Each line below from the one containing "- twist1a (twist" through the one containing "- ret (ret proto-oncogene" should be output exactly as it stands, and no other line should appear.

Excerpts from a dataset:
# # # #
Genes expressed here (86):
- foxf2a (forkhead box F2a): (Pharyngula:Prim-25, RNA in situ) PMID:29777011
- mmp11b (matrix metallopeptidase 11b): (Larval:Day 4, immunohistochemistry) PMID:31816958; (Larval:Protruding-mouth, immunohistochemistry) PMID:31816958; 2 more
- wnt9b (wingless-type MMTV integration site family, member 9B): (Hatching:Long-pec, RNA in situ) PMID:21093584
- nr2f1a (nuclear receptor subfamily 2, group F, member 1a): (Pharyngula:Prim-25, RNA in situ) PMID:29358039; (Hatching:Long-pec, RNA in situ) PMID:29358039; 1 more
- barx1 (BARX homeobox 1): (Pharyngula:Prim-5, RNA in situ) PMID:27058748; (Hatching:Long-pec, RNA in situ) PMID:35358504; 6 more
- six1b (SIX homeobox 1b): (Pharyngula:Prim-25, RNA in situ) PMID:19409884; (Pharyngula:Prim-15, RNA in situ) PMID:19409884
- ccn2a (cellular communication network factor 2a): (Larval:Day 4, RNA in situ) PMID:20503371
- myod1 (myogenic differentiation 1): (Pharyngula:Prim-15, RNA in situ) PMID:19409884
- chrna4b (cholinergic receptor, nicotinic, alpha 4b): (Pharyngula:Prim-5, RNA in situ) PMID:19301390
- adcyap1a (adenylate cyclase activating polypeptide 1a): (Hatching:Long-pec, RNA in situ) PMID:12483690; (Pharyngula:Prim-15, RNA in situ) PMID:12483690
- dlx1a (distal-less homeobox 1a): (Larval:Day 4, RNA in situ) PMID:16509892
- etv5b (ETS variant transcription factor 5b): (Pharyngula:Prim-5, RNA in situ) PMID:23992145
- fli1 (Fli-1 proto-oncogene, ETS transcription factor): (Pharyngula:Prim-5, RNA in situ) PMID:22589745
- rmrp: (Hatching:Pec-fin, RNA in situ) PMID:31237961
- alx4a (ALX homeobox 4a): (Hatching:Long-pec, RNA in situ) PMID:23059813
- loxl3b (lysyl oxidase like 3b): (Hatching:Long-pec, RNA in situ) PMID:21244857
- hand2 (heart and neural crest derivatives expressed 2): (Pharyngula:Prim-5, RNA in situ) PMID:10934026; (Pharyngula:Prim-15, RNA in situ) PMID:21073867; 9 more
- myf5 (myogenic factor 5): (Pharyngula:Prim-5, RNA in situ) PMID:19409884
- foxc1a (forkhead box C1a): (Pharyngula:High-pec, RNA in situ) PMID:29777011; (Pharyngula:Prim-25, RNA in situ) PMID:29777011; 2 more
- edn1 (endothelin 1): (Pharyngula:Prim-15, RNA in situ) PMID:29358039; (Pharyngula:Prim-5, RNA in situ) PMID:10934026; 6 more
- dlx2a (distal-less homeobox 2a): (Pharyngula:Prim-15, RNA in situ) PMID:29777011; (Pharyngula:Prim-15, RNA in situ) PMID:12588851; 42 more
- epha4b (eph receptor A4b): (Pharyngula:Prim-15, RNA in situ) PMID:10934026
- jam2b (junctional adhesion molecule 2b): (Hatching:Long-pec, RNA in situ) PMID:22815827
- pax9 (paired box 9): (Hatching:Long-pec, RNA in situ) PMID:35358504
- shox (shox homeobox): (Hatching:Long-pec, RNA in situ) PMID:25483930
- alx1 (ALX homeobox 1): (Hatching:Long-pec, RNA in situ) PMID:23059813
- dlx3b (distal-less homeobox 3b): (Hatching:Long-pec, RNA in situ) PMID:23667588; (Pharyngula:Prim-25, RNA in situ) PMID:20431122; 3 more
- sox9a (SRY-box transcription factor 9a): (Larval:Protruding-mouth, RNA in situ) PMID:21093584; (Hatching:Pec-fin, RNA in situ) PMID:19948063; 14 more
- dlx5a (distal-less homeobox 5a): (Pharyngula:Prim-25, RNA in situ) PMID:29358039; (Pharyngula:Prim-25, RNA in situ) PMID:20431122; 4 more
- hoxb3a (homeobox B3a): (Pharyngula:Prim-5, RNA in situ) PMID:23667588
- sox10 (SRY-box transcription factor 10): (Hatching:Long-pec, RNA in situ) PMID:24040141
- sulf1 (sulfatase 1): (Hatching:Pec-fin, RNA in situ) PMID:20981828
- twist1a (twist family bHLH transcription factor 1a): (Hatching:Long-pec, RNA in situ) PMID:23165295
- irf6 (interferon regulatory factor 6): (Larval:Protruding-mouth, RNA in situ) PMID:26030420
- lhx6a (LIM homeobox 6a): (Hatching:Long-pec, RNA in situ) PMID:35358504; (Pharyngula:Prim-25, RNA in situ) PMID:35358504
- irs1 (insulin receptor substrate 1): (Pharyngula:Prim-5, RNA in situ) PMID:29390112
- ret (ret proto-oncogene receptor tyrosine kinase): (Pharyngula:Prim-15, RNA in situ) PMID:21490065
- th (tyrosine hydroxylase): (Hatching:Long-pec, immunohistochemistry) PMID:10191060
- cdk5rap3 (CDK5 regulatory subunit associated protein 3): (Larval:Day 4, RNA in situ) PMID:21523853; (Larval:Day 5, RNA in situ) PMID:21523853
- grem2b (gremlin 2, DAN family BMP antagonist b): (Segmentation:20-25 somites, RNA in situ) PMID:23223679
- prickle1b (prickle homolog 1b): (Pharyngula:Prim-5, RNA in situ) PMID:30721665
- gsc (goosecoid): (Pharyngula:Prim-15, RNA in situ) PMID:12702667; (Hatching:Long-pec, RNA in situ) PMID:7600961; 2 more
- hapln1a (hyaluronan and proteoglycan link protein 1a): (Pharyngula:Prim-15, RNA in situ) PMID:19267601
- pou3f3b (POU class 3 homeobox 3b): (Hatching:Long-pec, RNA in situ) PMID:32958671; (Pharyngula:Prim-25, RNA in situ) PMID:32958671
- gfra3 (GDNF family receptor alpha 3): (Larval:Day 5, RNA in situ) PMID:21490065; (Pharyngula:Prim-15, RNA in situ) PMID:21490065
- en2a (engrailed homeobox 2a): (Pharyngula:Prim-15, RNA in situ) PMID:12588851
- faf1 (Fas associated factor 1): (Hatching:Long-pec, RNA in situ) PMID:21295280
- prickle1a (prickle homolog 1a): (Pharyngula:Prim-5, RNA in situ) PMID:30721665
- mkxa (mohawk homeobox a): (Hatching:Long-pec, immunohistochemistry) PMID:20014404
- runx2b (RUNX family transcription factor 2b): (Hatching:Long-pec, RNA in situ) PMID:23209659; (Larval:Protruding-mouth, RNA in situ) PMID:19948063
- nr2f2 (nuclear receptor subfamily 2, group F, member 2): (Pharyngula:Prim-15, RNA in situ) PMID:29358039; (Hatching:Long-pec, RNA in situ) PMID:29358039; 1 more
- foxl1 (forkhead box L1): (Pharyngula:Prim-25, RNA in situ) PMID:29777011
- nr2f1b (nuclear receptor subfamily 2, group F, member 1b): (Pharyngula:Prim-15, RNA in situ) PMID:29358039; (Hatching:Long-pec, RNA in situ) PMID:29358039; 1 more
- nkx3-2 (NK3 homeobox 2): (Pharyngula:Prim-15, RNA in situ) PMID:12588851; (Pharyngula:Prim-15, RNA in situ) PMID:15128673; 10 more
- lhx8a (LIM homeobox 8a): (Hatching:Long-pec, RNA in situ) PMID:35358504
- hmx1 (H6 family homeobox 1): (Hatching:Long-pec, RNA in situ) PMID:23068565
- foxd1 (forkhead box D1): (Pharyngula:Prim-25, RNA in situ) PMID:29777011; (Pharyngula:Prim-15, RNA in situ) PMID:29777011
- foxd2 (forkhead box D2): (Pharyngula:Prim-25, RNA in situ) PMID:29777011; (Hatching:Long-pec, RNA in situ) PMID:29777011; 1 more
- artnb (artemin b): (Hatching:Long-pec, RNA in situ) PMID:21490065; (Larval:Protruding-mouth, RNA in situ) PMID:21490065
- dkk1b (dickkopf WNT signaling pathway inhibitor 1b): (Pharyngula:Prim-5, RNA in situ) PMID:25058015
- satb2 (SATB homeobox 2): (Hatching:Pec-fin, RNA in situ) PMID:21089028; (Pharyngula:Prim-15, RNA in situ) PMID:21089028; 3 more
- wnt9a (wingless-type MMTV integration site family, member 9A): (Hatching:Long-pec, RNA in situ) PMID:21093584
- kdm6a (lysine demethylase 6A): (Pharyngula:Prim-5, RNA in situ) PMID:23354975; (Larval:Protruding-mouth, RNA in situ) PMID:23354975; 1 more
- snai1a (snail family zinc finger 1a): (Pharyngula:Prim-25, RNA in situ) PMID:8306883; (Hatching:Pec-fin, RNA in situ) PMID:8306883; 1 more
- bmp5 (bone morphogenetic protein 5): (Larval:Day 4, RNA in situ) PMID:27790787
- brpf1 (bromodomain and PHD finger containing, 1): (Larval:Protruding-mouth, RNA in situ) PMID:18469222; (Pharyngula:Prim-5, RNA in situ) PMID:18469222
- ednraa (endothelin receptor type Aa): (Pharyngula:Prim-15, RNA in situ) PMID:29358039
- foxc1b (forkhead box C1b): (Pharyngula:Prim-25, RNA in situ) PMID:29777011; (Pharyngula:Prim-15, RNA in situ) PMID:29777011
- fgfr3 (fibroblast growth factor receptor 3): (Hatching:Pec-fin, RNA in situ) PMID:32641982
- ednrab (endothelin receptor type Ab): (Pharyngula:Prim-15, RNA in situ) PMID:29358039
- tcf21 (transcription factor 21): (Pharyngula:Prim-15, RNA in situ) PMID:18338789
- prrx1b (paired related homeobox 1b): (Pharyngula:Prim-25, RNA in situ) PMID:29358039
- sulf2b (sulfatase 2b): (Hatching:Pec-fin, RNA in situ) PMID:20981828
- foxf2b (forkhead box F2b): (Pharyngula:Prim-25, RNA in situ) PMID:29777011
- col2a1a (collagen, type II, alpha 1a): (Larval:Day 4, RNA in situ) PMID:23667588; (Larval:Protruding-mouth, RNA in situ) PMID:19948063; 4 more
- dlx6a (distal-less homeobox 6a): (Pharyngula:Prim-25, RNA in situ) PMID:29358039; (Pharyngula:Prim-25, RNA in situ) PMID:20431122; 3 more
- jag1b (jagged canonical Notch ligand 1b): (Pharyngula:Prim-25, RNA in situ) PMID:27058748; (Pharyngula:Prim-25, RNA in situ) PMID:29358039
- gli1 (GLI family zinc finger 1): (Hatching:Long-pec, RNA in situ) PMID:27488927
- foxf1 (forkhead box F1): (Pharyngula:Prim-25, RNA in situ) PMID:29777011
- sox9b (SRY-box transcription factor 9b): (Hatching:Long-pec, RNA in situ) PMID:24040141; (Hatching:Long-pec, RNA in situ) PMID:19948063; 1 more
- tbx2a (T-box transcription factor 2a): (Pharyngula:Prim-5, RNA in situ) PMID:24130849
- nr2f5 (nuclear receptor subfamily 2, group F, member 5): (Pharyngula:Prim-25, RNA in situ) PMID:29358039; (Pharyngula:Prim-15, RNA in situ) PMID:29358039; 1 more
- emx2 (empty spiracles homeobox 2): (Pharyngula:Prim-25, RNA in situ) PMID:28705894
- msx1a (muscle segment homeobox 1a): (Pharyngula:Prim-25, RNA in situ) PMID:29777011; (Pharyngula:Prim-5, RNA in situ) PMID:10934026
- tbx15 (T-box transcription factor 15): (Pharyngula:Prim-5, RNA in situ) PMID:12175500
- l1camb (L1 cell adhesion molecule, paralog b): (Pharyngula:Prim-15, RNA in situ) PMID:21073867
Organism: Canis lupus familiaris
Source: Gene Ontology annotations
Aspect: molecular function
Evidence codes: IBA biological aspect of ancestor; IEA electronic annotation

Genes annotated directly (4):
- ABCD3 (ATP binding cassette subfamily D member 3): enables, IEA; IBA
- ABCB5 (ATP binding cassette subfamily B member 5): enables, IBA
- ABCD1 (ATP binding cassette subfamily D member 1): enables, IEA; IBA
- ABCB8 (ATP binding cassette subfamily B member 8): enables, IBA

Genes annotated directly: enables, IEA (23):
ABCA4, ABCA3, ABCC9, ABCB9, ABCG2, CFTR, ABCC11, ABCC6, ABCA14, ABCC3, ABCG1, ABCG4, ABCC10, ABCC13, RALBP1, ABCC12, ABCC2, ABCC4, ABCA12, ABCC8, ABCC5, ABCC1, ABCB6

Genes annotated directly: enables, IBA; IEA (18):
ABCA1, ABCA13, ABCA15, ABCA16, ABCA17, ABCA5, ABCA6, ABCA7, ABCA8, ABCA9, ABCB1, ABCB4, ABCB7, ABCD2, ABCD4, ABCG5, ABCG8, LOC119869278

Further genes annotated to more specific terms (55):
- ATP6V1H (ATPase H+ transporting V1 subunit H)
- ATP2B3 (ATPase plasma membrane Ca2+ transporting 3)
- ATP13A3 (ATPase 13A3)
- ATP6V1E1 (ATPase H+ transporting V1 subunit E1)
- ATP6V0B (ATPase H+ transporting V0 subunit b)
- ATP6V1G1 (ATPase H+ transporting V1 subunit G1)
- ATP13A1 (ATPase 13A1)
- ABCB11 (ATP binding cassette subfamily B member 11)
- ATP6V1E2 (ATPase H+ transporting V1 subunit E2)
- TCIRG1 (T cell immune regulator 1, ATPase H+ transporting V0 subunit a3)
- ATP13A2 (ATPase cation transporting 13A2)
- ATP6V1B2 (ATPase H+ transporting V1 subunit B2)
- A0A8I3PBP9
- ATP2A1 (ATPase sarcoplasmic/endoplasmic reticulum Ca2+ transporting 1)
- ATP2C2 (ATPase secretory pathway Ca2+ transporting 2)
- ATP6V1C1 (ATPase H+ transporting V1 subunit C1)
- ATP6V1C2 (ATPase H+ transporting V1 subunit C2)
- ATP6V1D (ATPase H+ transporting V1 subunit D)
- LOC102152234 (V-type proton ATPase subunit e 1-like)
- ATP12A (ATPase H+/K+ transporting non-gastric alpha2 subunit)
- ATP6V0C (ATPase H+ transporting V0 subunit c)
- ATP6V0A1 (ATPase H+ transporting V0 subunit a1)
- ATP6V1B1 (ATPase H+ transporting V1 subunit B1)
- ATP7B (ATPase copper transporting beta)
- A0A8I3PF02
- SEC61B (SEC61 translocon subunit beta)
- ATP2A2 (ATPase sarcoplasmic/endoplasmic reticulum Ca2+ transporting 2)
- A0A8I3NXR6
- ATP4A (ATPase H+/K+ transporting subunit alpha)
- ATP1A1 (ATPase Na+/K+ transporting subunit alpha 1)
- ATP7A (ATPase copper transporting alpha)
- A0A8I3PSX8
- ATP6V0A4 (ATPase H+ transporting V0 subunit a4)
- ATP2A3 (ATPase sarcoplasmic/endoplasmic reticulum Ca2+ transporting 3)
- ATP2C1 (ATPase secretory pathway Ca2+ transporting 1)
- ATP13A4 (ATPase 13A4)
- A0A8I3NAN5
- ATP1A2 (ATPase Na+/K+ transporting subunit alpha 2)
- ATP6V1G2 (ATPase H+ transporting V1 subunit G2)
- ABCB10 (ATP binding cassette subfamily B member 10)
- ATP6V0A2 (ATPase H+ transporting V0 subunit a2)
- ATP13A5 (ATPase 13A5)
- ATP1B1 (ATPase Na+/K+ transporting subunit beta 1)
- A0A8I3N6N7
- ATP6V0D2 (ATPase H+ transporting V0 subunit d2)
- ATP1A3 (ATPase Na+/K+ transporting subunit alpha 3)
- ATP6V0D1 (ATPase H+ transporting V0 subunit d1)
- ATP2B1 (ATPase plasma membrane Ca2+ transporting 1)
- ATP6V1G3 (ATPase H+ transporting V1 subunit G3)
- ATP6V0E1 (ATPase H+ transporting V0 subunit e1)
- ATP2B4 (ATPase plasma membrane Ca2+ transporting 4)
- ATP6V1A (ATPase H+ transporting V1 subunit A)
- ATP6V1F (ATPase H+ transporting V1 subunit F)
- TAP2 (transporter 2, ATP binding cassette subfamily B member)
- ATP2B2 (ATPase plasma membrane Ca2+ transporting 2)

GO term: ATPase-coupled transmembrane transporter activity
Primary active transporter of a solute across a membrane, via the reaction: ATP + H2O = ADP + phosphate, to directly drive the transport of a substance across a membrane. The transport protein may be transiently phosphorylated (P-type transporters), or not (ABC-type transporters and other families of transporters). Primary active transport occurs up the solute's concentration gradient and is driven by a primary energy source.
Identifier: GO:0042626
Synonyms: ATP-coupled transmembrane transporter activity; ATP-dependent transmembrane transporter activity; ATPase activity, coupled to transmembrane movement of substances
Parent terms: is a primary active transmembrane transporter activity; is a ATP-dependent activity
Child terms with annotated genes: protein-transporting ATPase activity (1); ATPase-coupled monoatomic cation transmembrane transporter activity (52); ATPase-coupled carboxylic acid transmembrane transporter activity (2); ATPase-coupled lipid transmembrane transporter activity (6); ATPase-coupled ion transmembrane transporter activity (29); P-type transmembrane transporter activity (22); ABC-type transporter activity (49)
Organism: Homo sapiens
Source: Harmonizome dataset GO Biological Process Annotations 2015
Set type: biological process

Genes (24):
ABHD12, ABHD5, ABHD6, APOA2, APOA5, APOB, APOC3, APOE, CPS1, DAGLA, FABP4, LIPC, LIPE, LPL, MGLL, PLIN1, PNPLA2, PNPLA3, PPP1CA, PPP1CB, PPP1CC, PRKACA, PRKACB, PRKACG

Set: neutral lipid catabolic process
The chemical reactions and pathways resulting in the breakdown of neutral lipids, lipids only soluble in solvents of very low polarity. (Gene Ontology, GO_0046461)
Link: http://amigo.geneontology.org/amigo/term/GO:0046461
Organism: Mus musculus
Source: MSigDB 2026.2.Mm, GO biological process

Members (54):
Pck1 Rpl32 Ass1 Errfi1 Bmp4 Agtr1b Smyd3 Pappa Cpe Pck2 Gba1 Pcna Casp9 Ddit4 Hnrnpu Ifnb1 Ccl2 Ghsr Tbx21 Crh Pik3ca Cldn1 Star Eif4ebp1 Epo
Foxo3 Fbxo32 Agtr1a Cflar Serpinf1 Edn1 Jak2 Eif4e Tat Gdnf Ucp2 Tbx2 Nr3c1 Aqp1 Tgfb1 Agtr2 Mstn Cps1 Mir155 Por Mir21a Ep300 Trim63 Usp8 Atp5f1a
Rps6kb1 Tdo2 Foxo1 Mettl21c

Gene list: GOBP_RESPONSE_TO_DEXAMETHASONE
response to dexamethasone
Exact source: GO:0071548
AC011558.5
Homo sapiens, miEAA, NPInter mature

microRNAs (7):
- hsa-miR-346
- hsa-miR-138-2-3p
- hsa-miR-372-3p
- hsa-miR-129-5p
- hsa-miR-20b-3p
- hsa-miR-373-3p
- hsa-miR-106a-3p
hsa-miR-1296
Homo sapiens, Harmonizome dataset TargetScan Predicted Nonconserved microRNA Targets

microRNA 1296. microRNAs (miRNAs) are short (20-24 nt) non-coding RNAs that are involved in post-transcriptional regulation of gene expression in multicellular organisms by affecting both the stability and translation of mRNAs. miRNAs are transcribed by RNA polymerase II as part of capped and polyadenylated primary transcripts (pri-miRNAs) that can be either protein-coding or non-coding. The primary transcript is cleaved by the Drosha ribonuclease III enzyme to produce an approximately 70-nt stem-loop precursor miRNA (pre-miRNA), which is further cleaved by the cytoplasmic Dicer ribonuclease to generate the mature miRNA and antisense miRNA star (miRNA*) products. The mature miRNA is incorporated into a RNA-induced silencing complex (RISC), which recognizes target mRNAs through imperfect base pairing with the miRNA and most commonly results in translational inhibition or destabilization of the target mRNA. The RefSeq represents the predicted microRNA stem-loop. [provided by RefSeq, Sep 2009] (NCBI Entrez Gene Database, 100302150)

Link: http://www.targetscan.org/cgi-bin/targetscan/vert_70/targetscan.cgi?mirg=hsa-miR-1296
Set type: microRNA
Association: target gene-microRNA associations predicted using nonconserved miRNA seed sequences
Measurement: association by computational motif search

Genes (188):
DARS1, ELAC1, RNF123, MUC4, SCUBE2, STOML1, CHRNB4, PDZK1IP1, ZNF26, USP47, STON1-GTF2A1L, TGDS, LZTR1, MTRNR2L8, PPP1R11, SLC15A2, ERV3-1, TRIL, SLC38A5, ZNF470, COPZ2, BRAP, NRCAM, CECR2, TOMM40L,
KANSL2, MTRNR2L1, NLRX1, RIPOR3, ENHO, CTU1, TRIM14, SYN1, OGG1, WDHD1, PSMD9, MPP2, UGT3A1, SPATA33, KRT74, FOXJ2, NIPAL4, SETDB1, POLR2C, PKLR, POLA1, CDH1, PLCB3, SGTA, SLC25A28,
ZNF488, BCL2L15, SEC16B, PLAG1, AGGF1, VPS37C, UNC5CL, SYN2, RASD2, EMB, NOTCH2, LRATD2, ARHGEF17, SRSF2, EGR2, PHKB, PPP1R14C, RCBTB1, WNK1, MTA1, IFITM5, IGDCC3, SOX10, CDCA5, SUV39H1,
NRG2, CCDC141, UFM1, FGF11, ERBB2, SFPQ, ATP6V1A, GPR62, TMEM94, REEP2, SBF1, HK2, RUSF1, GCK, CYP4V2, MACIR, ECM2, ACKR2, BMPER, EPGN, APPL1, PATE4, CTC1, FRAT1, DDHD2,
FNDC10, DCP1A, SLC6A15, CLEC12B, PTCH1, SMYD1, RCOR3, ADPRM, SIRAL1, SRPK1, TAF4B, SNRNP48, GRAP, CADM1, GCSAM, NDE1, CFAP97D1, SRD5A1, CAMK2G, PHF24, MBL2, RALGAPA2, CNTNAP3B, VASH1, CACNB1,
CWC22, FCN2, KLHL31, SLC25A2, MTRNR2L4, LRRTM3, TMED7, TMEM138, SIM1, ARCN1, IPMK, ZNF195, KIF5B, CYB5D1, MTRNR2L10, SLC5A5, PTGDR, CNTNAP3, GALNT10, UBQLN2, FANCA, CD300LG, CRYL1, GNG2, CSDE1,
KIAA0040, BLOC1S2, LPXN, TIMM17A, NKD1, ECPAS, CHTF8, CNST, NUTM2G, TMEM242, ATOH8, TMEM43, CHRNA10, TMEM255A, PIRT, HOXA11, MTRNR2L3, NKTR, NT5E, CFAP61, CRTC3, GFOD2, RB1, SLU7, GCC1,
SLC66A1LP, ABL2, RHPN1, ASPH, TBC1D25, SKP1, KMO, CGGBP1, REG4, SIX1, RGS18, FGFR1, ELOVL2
# # # #
RESPONSE AREA:
- twist1a (twist family bHLH transcription factor 1a): (Hatching:Long-pec, RNA in situ) PMID:23165295
- irf6 (interferon regulatory factor 6): (Larval:Protruding-mouth, RNA in situ) PMID:26030420
- lhx6a (LIM homeobox 6a): (Hatching:Long-pec, RNA in situ) PMID:35358504; (Pharyngula:Prim-25, RNA in situ) PMID:35358504
- irs1 (insulin receptor substrate 1): (Pharyngula:Prim-5, RNA in situ) PMID:29390112
- ret (ret proto-oncogene receptor tyrosine kinase): (Pharyngula:Prim-15, RNA in situ) PMID:21490065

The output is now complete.